Дашеньке к сорока, живёт одна, недавно у неё умерла мама, которая, предчувствуя близкую кончину, думала-гадала, на кого же оставит она свою кровиночку, кто же будет смотреть, как одета, как умыта, как покормлена доченька. Близких родственников не оставалось. А дальним – не до чужих детей! А Дашенька – на всю жизнь дитя. Такой уж родилась. Дурочкой – редко у кого повернётся язык назвать: тихая она и добрая.
И надо бы вернуться на полосу, копнуть несколько веток, отделить бедолаге от богатого урожая, да устала, а ещё мешок надо везти, разгружать:
– Дашенька, давай я тебе завтра накопаю. Если не застанешь меня на полосе, я тебе пакет вон там, у воротечек, оставлю.
Даша легко соглашается. Дальше идём вместе, спрашиваю:
– Почему же ты нынче картошку не посадила? У мамы же была полоска, сажали.
– За милую душу, – отзывается Даша. – Я почти всё сама и делала, у мамушки сердце сильно болело. Она только показывала, а я и сажала, и окучивала, и копала.
– Ну, а нынче?
– А нынче семенной картошки не осталось – всю подъели.
– У тебя и помощники есть? – шучу.
Даша шутку понимает, улыбается бесшабашно, это совсем не идёт к её печальному, кроткому взгляду:
– А я, как только пенсию получаю – сразу подружки и дружки сбегаются. День, два – и подчистую, – Даша лихо по-мальчишески чиркает от груди не очень-то чистой ладонью и улыбается. Улыбка у неё славная, ясная, тихая.
– Да не пускай ты их к себе, этих дармоедов!
– А они меня любят, когда у меня есть деньги и еда. Ты, говорят, Даша, добрая. Как же я их не пущу?
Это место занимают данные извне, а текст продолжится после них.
AGORA2 Vibrio mimicus VM573: Pentose phosphate pathway
Organism: Vibrio mimicus VM573
21 reactions and 32 genes.

1. Deoxyribokinase, EC 2.7.1.15
   ATP + 2-deoxy-D-ribose => 2-deoxy-D-ribose 5-phosphate(2-) + ADP + proton  (cytosol)
   Genes: WP_001038378.1 or VMD_RS06590

2. 2-Deoxy-D-ribose-5-phosphate acetaldehyde-lyase, EC 4.1.2.4
   2-deoxy-D-ribose 5-phosphate(2-) <=> Acetaldehyde + Glyceraldehyde 3-phosphate  (cytosol)
   Genes: VMD_RS13105

3. 2-dehydro-3-deoxy-D-gluconate-6-phosphate, EC 4.1.2.14
   2-Dehydro-3-deoxy-D-gluconate 6-phosphate <=> Glyceraldehyde 3-phosphate + Pyruvate  (cytosol)
   Genes: (VMD_RS14385 or VMD_RS06965 or VMD_RS02420) and (VMD_RS14385 or VMD_RS06965 or VMD_RS02420)

4. Transaldolase, EC 2.2.1.2
   Glyceraldehyde 3-phosphate + Sedoheptulose 7-phosphate <=> D-Erythrose 4-phosphate + D-Fructose 6-phosphate  (cytosol)
   Genes: (VMD_RS04795 or WP_000066345.1) or (WP_000425595.1 or ilvM)

5. Sedoheptulose 1,7-bisphosphate D-glyceraldehyde-3-phosphate-lyase, EC 4.1.2.13
   Sedoheptulose 1,7-bisphosphate <=> Dihydroxyacetone phosphate + D-Erythrose 4-phosphate  (cytosol)
   Genes: VMD_RS07795

6. Transketolase, EC 2.2.1.1
   D-Erythrose 4-phosphate + D-xylulose 5-phosphate(2-) <=> D-Fructose 6-phosphate + Glyceraldehyde 3-phosphate  (cytosol)
   Genes: WP_000098701.1 or VMD_RS13930

7. D-xylulose-5-phosphate:thiamin diphosphate glycolaldehydetransferase
   proton + Thiamine diphosphate + D-xylulose 5-phosphate(2-) <=> alpha,beta-Dihydroxyethyl-ThDP + Glyceraldehyde 3-phosphate  (cytosol)
   Genes: WP_000171179.1

8. Transketolase, EC 2.2.1.1
   alpha-D-Ribose 5-phosphate + D-xylulose 5-phosphate(2-) <=> Glyceraldehyde 3-phosphate + Sedoheptulose 7-phosphate  (cytosol)
   Genes: VMD_RS13930 or WP_000098701.1

9. ATPSedoheptulose 7-phosphate 1-phosphotransferase, EC 2.7.1.11
   ATP + Sedoheptulose 7-phosphate => ADP + proton + Sedoheptulose 1,7-bisphosphate  (cytosol)
   Genes: VMD_RS15345 or WP_000640687.1

10. 2-Deoxy-D-Ribose 1-Phosphate 1, 5-Phosphomutase Ec:5.4.2.7
   2-Deoxy-D-ribose 1-phosphate <=> 2-deoxy-D-ribose 5-phosphate(2-)  (cytosol)
   Genes: VMD_RS15220

11. beta-D-Glucose-6-phosphateNADP+ 1-oxoreductase, EC 1.1.1.49
   beta-D-glucose 6-phosphate + Nicotinamide adenine dinucleotide phosphate <=> 6-phospho-D-glucono-1,5-lactone + proton + Nicotinamide adenine dinucleotide phosphate - reduced  (cytosol)
   Genes: VMD_RS05285 or WP_000236516.1

12. 6-Phosphogluconolactonase, EC 3.1.1.31
   6-phospho-D-glucono-1,5-lactone + Water => 6-Phospho-D-gluconate + proton  (cytosol)
   Genes: VMD_RS05290 or (WP_000607055.1 or WP_000164631.1)

13. 6-phosphogluconate dehydratase, EC 4.2.1.12
   6-Phospho-D-gluconate => 2-Dehydro-3-deoxy-D-gluconate 6-phosphate + Water  (cytosol)
   Genes: VMD_RS14375 or WP_000581775.1

14. glucose 6-phosphate dehydrogenase
   D-Glucose 6-phosphate + Nicotinamide adenine dinucleotide phosphate => 6-phospho-D-glucono-1,5-lactone + proton + Nicotinamide adenine dinucleotide phosphate - reduced  (cytosol)
   Genes: VMD_RS05285 or WP_000236516.1

15. gluconokinase, EC 2.7.1.12
   ATP + D-gluconate => 6-Phospho-D-gluconate + ADP + proton  (cytosol)
   Genes: VMD_RS14380 or VMD_RS14380

16. ATP:Sedoheptulose 1-Phosphotransferase, EC 2.7.1.3
   Sedoheptulose + ATP <=> Sedoheptulose 1-phosphate + ADP + proton  (cytosol)
   Genes: VMD_RS00740

17. Phosphopentomutase, EC 5.4.2.-, 5.4.2.2, 5.4.2.7
   alpha-D-Ribose 1-phosphate <=> alpha-D-Ribose 5-phosphate  (cytosol)
   Genes: VMD_RS15220

18. Phosphoribosylpyrophosphate Synthetase, EC 2.7.6.1
   ATP + alpha-D-Ribose 5-phosphate <=> AMP + proton + 5-Phospho-alpha-D-ribose 1-diphosphate  (cytosol)
   Genes: DYA86_RS07160 or VMD_RS12325

19. Ribose-5-Phosphate Isomerase, EC 5.3.1.6
   alpha-D-Ribose 5-phosphate <=> D-ribulose 5-phosphate(2-)  (cytosol)
   Genes: VMD_RS06290 or WP_000189745.1

20. Ribulose 5-Phosphate 3-Epimerase, EC 5.1.3.1
   D-ribulose 5-phosphate(2-) <=> D-xylulose 5-phosphate(2-)  (cytosol)
   Genes: VMD_RS15065 or WP_000651344.1

21. Ribokinase, EC 2.7.1.15
   ATP + D-ribose => ADP + proton + alpha-D-Ribose 5-phosphate  (cytosol)
   Genes: VMD_RS06590 or WP_001038378.1
Leptolyngbya_sp.O-77 (paromita98/RECONSTRUCTION-OF-GENOME-SCALE-METABOLIC-MODEL): guanine and guanosine salvage II
Organism: an organism or community that the file does not name
19 reactions and 3 genes.

1. Adenosine ribohydrolase, EC 3.2.2.1
   H2O + Adenosine → Adenine + D-Ribose  (cytosol)
   Genes: NZ_AP017367_1_1159264_1157768 or NZ_AP017367_1_2881711_2880740

2. Xanthosine ribohydrolase, EC 3.2.2.1
   H2O + Xanthosine ⇌ D-Ribose + XAN  (cytosol)
   Genes: NZ_AP017367_1_1159264_1157768 or NZ_AP017367_1_2881711_2880740

3. N-D-ribosylpurine ribohydrolase, EC 3.2.2.1
   H2O + Nebularine ⇌ D-Ribose + Purine  (cytosol)
   Genes: NZ_AP017367_1_1159264_1157768 or NZ_AP017367_1_2881711_2880740

4. N-D-ribosylpurine ribohydrolase, EC 3.2.2.1
   H2O + Nebularine ⇌ Purine + beta-D-Ribofuranose  (cytosol)
   Genes: NZ_AP017367_1_1159264_1157768 or NZ_AP017367_1_2881711_2880740

5. Adenosine ribohydrolase, EC 3.2.2.1
   H2O + Adenosine ⇌ Adenine + beta-D-Ribofuranose  (cytosol)
   Genes: NZ_AP017367_1_1159264_1157768 or NZ_AP017367_1_2881711_2880740

6. AMP:diphosphate phospho-D-ribosyltransferase, EC 2.4.2.7
   Adenine + PRPP → PPi + H+ + AMP  (cytosol)
   Genes: NZ_AP017367_1_1207326_1206817

7. Guanosine ribohydrolase, EC 3.2.2.1
   H2O + Guanosine ⇌ Guanine + beta-D-Ribofuranose  (cytosol)
   Genes: NZ_AP017367_1_1159264_1157768 or NZ_AP017367_1_2881711_2880740

8. GMP:diphosphate 5-phospho-alpha-D-ribosyltransferase, EC 2.4.2.7
   PRPP + Guanine → PPi + H+ + GMP  (cytosol)
   Genes: NZ_AP017367_1_1207326_1206817

9. Inosine ribohydrolase, EC 3.2.2.1
   H2O + Inosine ⇌ HYXN + beta-D-Ribofuranose  (cytosol)
   Genes: NZ_AP017367_1_1159264_1157768

10. IMP:diphosphate phospho-D-ribosyltransferase, EC 2.4.2.8
   PRPP + HYXN → PPi + H+ + IMP  (cytosol)

11. Xanthosine ribohydrolase, EC 3.2.2.1
   H2O + Xanthosine ⇌ XAN + beta-D-Ribofuranose  (cytosol)
   Genes: NZ_AP017367_1_1159264_1157768 or NZ_AP017367_1_2881711_2880740

12. XMP:pyrophosphate phosphoribosyltransferase, EC 2.4.2.8
   PRPP + XAN → PPi + H+ + XMP  (cytosol)

13. N-Ribosylnicotinamide ribohydrolase, EC 3.2.2.1
   H2O + N-Ribosylnicotinamide → H+ + D-Ribose + Nicotinamide  (cytosol)
   Genes: NZ_AP017367_1_1159264_1157768 or NZ_AP017367_1_2881711_2880740

14. Guanosine ribohydrolase, EC 3.2.2.1
   H2O + Guanosine → D-Ribose + Guanine  (cytosol)
   Genes: NZ_AP017367_1_1159264_1157768 or NZ_AP017367_1_2881711_2880740

15. Inosine ribohydrolase, EC 3.2.2.1
   H2O + Inosine → D-Ribose + HYXN  (cytosol)
   Genes: NZ_AP017367_1_1159264_1157768

16. 6-thioinosine 5'-monophosphate:diphosphate phospho-D-ribosyltransferase, EC 2.4.2.8
   PRPP + Mercaptopurine ⇌ PPi + 6-Thioinosine 5'-monophosphate  (cytosol)

17. 6-methylthiopurine 5'-monophosphate ribonucleotide:diphosphate phospho-D-ribosyltransferase, EC 2.4.2.8
   PRPP + 6-Methylmercaptopurine → PPi + 6-Methylthioinosine-5'-monophosphate  (cytosol)

18. 6-thioguanosine monophosphate:diphosphate phospho-D-ribosyltransferase, EC 2.4.2.8
   PRPP + Thioguanine ⇌ PPi + 6-Thioguanosine monophosphate  (cytosol)

19. N-ribosylnicotinamide ribohydrolase, EC 3.2.2.1
   H2O + N-Ribosylnicotinamide → H+ + Nicotinamide + beta-D-Ribofuranose  (cytosol)
   Genes: NZ_AP017367_1_1159264_1157768 or NZ_AP017367_1_2881711_2880740

Genes: NZ_AP017367_1_1207326_1206817, NZ_AP017367_1_1159264_1157768, NZ_AP017367_1_2881711_2880740
# Pantothenate and CoA biosynthesis - Vibrio parahaemolyticus O1:Kuk FDA_R31
KEGG pathway vpf00770
Organism: Vibrio parahaemolyticus O1:Kuk FDA_R31 (Prokaryotes > Bacteria > other Gammaproteobacteria > Vibrio)
Class: Metabolism > Metabolism of cofactors and vitamins

Coenzyme A biosynthesis, pantothenate => CoA (module M00120, complete in this genome)
1) Pantothenate => D-4'-Phosphopantothenate. ATP + Pantothenate <=> ADP + D-4'-Phosphopantothenate (R03018, EC 2.7.1.33). Catalysed by type I pantothenate kinase: M634_01155.
2) D-4'-Phosphopantothenate => (R)-4'-Phosphopantothenoyl-L-cysteine. CTP + D-4'-Phosphopantothenate + L-Cysteine <=> CMP + Diphosphate + (R)-4'-Phosphopantothenoyl-L-cysteine (R04231, EC 6.3.2.5). Catalysed by phosphopantothenoylcysteine decarboxylase / phosphopantothenate---cysteine ligase: M634_02930.
3) (R)-4'-Phosphopantothenoyl-L-cysteine => Pantetheine 4'-phosphate. (R)-4'-Phosphopantothenoyl-L-cysteine <=> Pantetheine 4'-phosphate + CO2 (R03269, EC 4.1.1.36). Catalysed by phosphopantothenoylcysteine decarboxylase / phosphopantothenate---cysteine ligase: M634_02930.
4) Pantetheine 4'-phosphate <=> Dephospho-CoA. ATP + Pantetheine 4'-phosphate <=> Diphosphate + Dephospho-CoA (R03035, EC 2.7.7.3). Catalysed by pantetheine-phosphate adenylyltransferase: M634_02965.
5) Dephospho-CoA => CoA. ATP + Dephospho-CoA <=> ADP + CoA (R00130, EC 2.7.1.24). Catalysed by dephospho-CoA kinase: coaE (M634_15010).

Pantothenate biosynthesis, valine/L-aspartate => pantothenate (module M00119, partly present)
1) L-Valine <=> 3-Methyl-2-oxobutanoic acid. L-Valine + 2-Oxoglutarate <=> 3-Methyl-2-oxobutanoic acid + L-Glutamate (R01214, EC 2.6.1.42). Catalysed by branched-chain amino acid aminotransferase: M634_01975.
2) 3-Methyl-2-oxobutanoic acid => 2-Dehydropantoate. 5,10-Methylenetetrahydrofolate + 3-Methyl-2-oxobutanoic acid + H2O <=> Tetrahydrofolate + 2-Dehydropantoate (R01226, EC 2.1.2.11). Catalysed by 3-methyl-2-oxobutanoate hydroxymethyltransferase: M634_14915.
3) 2-Dehydropantoate <=> (R)-Pantoate. (R)-Pantoate + NADP+ <=> 2-Dehydropantoate + NADPH + H+ (R02472, EC 1.1.1.169). Catalysed by 2-dehydropantoate 2-reductase: M634_14205.
4) New starting compound: L-Aspartate => beta-Alanine. L-Aspartate <=> beta-Alanine + CO2 (R00489, EC 4.1.1.11). Catalysed by aspartate 1-decarboxylase: M634_08090.
5) (R)-Pantoate + beta-Alanine => Pantothenate. ATP + (R)-Pantoate + beta-Alanine <=> AMP + Diphosphate + Pantothenate (R02473, EC 6.3.2.1). Catalysed by pantoate--beta-alanine ligase: panC (M634_14920).

Further reactions
  Pantetheine 4'-phosphate <=> Dephospho-CoA. Dephospho-CoA + H2O <=> Pantetheine 4'-phosphate + AMP (R03036, EC 3.6.1.9). Catalysed by nucleoside triphosphate diphosphatase: mazG (M634_15245).
  CoA + Apo-[acyl-carrier protein] => Acyl-carrier protein + Adenosine 3',5'-bisphosphate. CoA + Apo-[acyl-carrier protein] <=> Adenosine 3',5'-bisphosphate + Acyl-carrier protein (R01625, EC 2.7.8.7). Catalysed by holo-[acyl-carrier protein] synthase: acpS (M634_15265).
  Acyl-carrier protein => Pantetheine 4'-phosphate + Apo-[acyl-carrier protein]. Acyl-carrier protein + H2O <=> Pantetheine 4'-phosphate + Apo-[acyl-carrier protein] (R01623, EC 3.1.4.14). Catalysed by acyl carrier protein phosphodiesterase: M634_22175.
  Pyruvate => (S)-2-Acetolactate. (S)-2-Acetolactate + CO2 <=> 2 Pyruvate (R00226, EC 2.2.1.6). Catalysed by acetolactate synthase I/II/III large subunit: M634_03735, M634_01985; acetolactate synthase I/III small subunit: ilvH (M634_03740); acetolactate synthase II small subunit: M634_01980.
  (S)-2-Acetolactate => (R)-2,3-Dihydroxy-3-methylbutanoate. (R)-2,3-Dihydroxy-3-methylbutanoate + NADP+ <=> (S)-2-Acetolactate + NADPH + H+ (R04439, EC 1.1.1.86). Catalysed by ketol-acid reductoisomerase: M634_02170.
  (R)-2,3-Dihydroxy-3-methylbutanoate => 3-Methyl-2-oxobutanoic acid. (R)-2,3-Dihydroxy-3-methylbutanoate <=> 3-Methyl-2-oxobutanoic acid + H2O (R04441, EC 4.2.1.9). Catalysed by dihydroxy-acid dehydratase: M634_01970.
  Pantetheine => Pantetheine 4'-phosphate. ATP + Pantetheine <=> ADP + Pantetheine 4'-phosphate (R02971, EC 2.7.1.33). Catalysed by type I pantothenate kinase: M634_01155.
  N-((R)-Pantothenoyl)-L-cysteine => (R)-4'-Phosphopantothenoyl-L-cysteine. ATP + N-((R)-Pantothenoyl)-L-cysteine <=> ADP + (R)-4'-Phosphopantothenoyl-L-cysteine (R04391, EC 2.7.1.33). Catalysed by type I pantothenate kinase: M634_01155.

Modules complete in this genome
  Valine/isoleucine biosynthesis, pyruvate => valine / 2-oxobutanoate => isoleucine (M00019)
  Coenzyme A biosynthesis, pantothenate => CoA (M00120)
One subsystem of KBase model GCF_000212735.1, a genome-scale metabolic model of Haliscomenobacter hydrossis DSM 1100: 12 reactions and 7 genes.
The model file names no subsystems; reactions are grouped by the subsystem or pathway that their identifiers have in BiGG, VMH, KEGG or MetaCyc.

- 2-Oxoglutarate + L-Tyrosine ⇌ L-Glutamate + p-hydroxyphenylpyruvate in the cytosol. L-Tyrosine:2-oxoglutarate aminotransferase (EC 2.6.1.1, 2.6.1.5, 2.6.1.57), encoded by (HALHY_RS15700 and HALHY_RS03105 and HALHY_RS11830 and HALHY_RS01005 and HALHY_RS30790) or HALHY_RS03105 or HALHY_RS17195. KEGG R00734.
- O2 + p-hydroxyphenylpyruvate ⇌ CO2 + Homogentisate in the cytosol. 4-Hydroxyphenylpyruvate:oxygen oxidoreductase (hydroxylating,decarboxylating) (EC 1.13.11.27), encoded by HALHY_RS27650. KEGG R02521.
- Chorismate → Isochorismate in the cytosol. Chorismate hydroxymutase (EC 5.4.4.2, 5.4.99.6), no gene assigned. KEGG R01717.
- 4-Hydroxybenzoate + Farnesylfarnesylgeraniol → PPi + H+ + 3-Octaprenyl-4-hydroxybenzoate in the cytosol. all-trans-octaprenyl-diphosphate:4-hydroxybenzoate 3-octaprenyltransferase (EC 2.5.1.-, 2.5.1.39), no gene assigned. KEGG R05615.
- H+ + 3-Octaprenyl-4-hydroxybenzoate → CO2 + 2-Octaprenylphenol in the cytosol. 3-octaprenyl-4-hydroxybenzoate carboxy-lyase (EC 4.1.1.-), no gene assigned. KEGG R04986.
- SHCHC → H2O + Succinylbenzoate in the cytosol. (1R,6R)-6-hydroxy-2-succinylcyclohexa-2,4-diene-1-carboxylate hydrolyase (2-succinylbenzoate-forming) (EC 4.2.1.113), no gene assigned. KEGG R04031.
- ATP + CoA + Succinylbenzoate → PPi + AMP + H+ + Succinylbenzoyl-CoA in the cytosol. O-Succinylbenzoate:CoA ligase (AMP-forming) (EC 6.2.1.26), no gene assigned. KEGG R04030.
- Succinylbenzoyl-CoA → CoA + 1-4-Dihydroxy-2-naphthoate in the cytosol. O-Succinylbenzoyl-CoA 1,4-dihydroxy-2-naphthoate-lyase (EC 4.1.3.36), no gene assigned. KEGG R04150.
- S-Adenosyl-L-methionine + 2-Octaprenyl-6-methoxy-1,4-benzoquinone → S-Adenosyl-homocysteine + H+ + 2-Octaprenyl-3-methyl-6-methoxy-1,4-benzoquinone in the cytosol. rxn03397_c0 (EC 2.1.1.201), no gene assigned. KEGG R04990.
- NADPH + O2 + H+ + 2-Octaprenyl-3-methyl-6-methoxy-1,4-benzoquinone → H2O + NADP + 2-Octaprenyl-3-methyl-5-hydroxy-6-methoxy-1,4-benzoquinone in the cytosol. 2-Octaprenyl-3-methyl-6-methoxy-1,4-benzoquinone ,NADPH2:oxygen oxidoreductase (EC 1.14.13.-), no gene assigned. KEGG R06146.
- S-Adenosyl-L-methionine + 2-Octaprenyl-3-methyl-5-hydroxy-6-methoxy-1,4-benzoquinone → S-Adenosyl-homocysteine + H+ + Ubiquinone-8 in the cytosol. 3-demethylubiquinone-9 3-o-methyltransferase (EC 2.1.1.64), no gene assigned. KEGG R05614.
- S-Adenosyl-L-methionine + 2-Octaprenyl-6-hydroxyphenol → S-Adenosyl-homocysteine + H+ + 2-Octaprenyl-6-methoxyphenol in the cytosol. S-adenosyl-L-methionine:3-(all-trans-octaprenyl)benzene-1,2-diol 2-O-methyltransferase (EC 2.1.1.222), no gene assigned. KEGG R04988.

Genes: HALHY_RS15700, HALHY_RS03105, HALHY_RS11830, HALHY_RS01005, HALHY_RS30790, HALHY_RS17195, HALHY_RS27650

Subsystem: Ubiquinone and other terpenoid-quinone biosynthesis
A KEGG organism pathway
Organism: Vibrio coralliilyticus OCN014 (Prokaryotes > Bacteria > other Gammaproteobacteria > Vibrio)
Only part of this genome's gene assignments is listed here.

Reaction sequence 1:
1) L-Aspartate => 4-Phospho-L-aspartate. ATP + L-Aspartate <=> ADP + 4-Phospho-L-aspartate (R00480, EC 2.7.2.4). Catalysed by bifunctional aspartokinase / homoserine dehydrogenase 1: thrA (JV59_36800); bifunctional aspartokinase / homoserine dehydrogenase 2: metL (JV59_38385).
2) 4-Phospho-L-aspartate => L-Aspartate 4-semialdehyde. Reaction R02291. No gene of this genome is placed on this step.
3) L-Aspartate 4-semialdehyde <=> L-Homoserine. L-Homoserine + NAD+ <=> L-Aspartate 4-semialdehyde + NADH + H+ (R01773, EC 1.1.1.3). Catalysed by bifunctional aspartokinase / homoserine dehydrogenase 1: thrA; bifunctional aspartokinase / homoserine dehydrogenase 2: metL. Alternatively: L-Homoserine + NADP+ <=> L-Aspartate 4-semialdehyde + NADPH + H+ (R01775, EC 1.1.1.3). Catalysed by bifunctional aspartokinase / homoserine dehydrogenase 1: thrA; bifunctional aspartokinase / homoserine dehydrogenase 2: metL.
4) L-Homoserine => O-Phospho-L-homoserine. Reaction R01771. No gene of this genome is placed on this step.
5) O-Phospho-L-homoserine => L-Threonine. O-Phospho-L-homoserine + H2O <=> L-Threonine + Orthophosphate (R01466, EC 4.2.3.1). Catalysed by threonine synthase: JV59_36790.

Reaction sequence 2:
1) 3-Phospho-D-glycerate <=> 3-Phosphonooxypyruvate. Reaction R01513. No gene of this genome is placed on this step.
2) 3-Phosphonooxypyruvate <=> O-Phospho-L-serine. O-Phospho-L-serine + 2-Oxoglutarate <=> 3-Phosphonooxypyruvate + L-Glutamate (R04173, EC 2.6.1.52). Catalysed by phosphoserine aminotransferase: JV59_33600.
3) O-Phospho-L-serine => L-Serine. O-Phospho-L-serine + H2O <=> L-Serine + Orthophosphate (R00582, EC 3.1.3.3). Catalysed by phosphoserine phosphatase: JV59_02195.

Reaction sequence 3:
1) Glycine + Lipoylprotein => [Protein]-S8-aminomethyldihydrolipoyllysine + CO2. Reaction R03425. No gene of this genome is placed on this step.
2) [Protein]-S8-aminomethyldihydrolipoyllysine + Tetrahydrofolate <=> Dihydrolipoylprotein + 5,10-Methylenetetrahydrofolate + Ammonia (R04125, EC 2.1.2.10). Catalysed by glycine cleavage system T protein (aminomethyltransferase): gcvT (JV59_21120).
3) Dihydrolipoylprotein => Lipoylprotein. Dihydrolipoylprotein + NAD+ <=> Lipoylprotein + NADH + H+ (R03815, EC 1.8.1.4). Catalysed by dihydrolipoyl dehydrogenase: JV59_00040, JV59_01485.
4) From the substrate of step 2: Glycine + Tetrahydrofolate => Ammonia + 5,10-Methylenetetrahydrofolate. Glycine + Tetrahydrofolate + NAD+ <=> 5,10-Methylenetetrahydrofolate + Ammonia + CO2 + NADH + H+ (R01221, EC 1.4.1.27). Catalysed by dihydrolipoyl dehydrogenase: JV59_00040, JV59_01485; glycine cleavage system T protein (aminomethyltransferase): gcvT.

Further reactions:
- L-Aspartate 4-semialdehyde => L-2,4-Diaminobutanoate. L-Glutamate + L-Aspartate 4-semialdehyde <=> 2-Oxoglutarate + L-2,4-Diaminobutanoate (R06977, EC 2.6.1.76). Catalysed by diaminobutyrate-2-oxoglutarate transaminase: JV59_25035, JV59_30250.
- Glycine <=> L-Serine. 5,10-Methylenetetrahydrofolate + Glycine + H2O <=> Tetrahydrofolate + L-Serine (R00945, EC 2.1.2.1). Catalysed by glycine hydroxymethyltransferase: glyA (JV59_21135).
- Glycine <=> L-2-Amino-3-oxobutanoic acid. Acetyl-CoA + Glycine <=> CoA + L-2-Amino-3-oxobutanoic acid (R00371, EC 2.3.1.29). Catalysed by glycine C-acetyltransferase: JV59_17730.
- Glycine <=> Glyoxylate. Glycine + 2-Oxoglutarate <=> Glyoxylate + L-Glutamate (R00372, EC 2.6.1.44). Catalysed by alanine-glyoxylate transaminase / serine-glyoxylate transaminase / serine-pyruvate transaminase: JV59_26275.
- L-Threonine => L-2-Amino-3-oxobutanoic acid. L-Threonine + NAD+ <=> L-2-Amino-3-oxobutanoic acid + NADH + H+ (R01465, EC 1.1.1.103). Catalysed by threonine 3-dehydrogenase: tdh (JV59_17735).
- L-Serine <=> Hydroxypyruvate. L-Serine + Pyruvate <=> Hydroxypyruvate + L-Alanine (R00585, EC 2.6.1.51). Catalysed by alanine-glyoxylate transaminase / serine-glyoxylate transaminase / serine-pyruvate transaminase: JV59_26275.
- L-Serine <=> Glycine. L-Serine + Glyoxylate <=> Hydroxypyruvate + Glycine (R00588, EC 2.6.1.45). Catalysed by alanine-glyoxylate transaminase / serine-glyoxylate transaminase / serine-pyruvate transaminase: JV59_26275.
- L-Serine <=> D-Serine (R00589, EC 5.1.1.10). Catalysed by amino-acid racemase: JV59_31405.
- L-Serine => Phosphatidylserine. CDP-diacylglycerol + L-Serine <=> CMP + Phosphatidylserine (R01800, EC 2.7.8.8). Catalysed by CDP-diacylglycerol---serine O-phosphatidyltransferase: pssA (JV59_38460).
- 2-Phospho-D-glycerate <=> 3-Phospho-D-glycerate (R01518, EC 5.4.2.12). Catalysed by 2,3-bisphosphoglycerate-independent phosphoglycerate mutase: JV59_00290.

The pathway described above: Glycine, serine and threonine metabolism - Vibrio coralliilyticus OCN014
KEGG pathway vct00260
Class: Metabolism > Amino acid metabolism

– А когда у тебя нет еды и денег?
– Тогда и никто не заходит… – Даша задумывается. – Или нет: я тогда обувь красивую или платье пообещаю – и они опять гостят.
Я не спрашиваю, откуда у неё одежда и обувь. Знаю. Мать продавщицей работала в газпромовском магазине. Ещё в советские времена принялась запасать на чёрный день для дочки, тогда совсем маленькой, импортную сряду, которую гнали уже и в те поры в обмен на газ и нефть. Теперь, значит, раздутые шкафы изрядно опустели. Не велика потеря. А вот объедают-опивают больного человека – уже беда.
Жёлтая пыльная дорога петляет между деревянных заборов, у мостика через канаву сворачивая к городу. Здесь, в начале лета, первый раз в жизни видела птенцов чайки. Спугнул их кто-то в болотце за осинником, или же мать-чайка погибла? Шли грязно-жёлтые голенастые цыплята, нелепо переваливаясь, гуськом в сторону большого пруда через дорогу и были похожи на маленьких печальных человечков. Выжили или погибли в этом беспощадном мире?
Почти за каждым забором – огородники картошку копают. Даша не смотрит на них, шагает энергично, голова чуть вниз и набок склонена, от подошв подымаются и рассыпаются едва заметные фонтанчики пыли, белые босоножки у моей спутницы становятся серыми.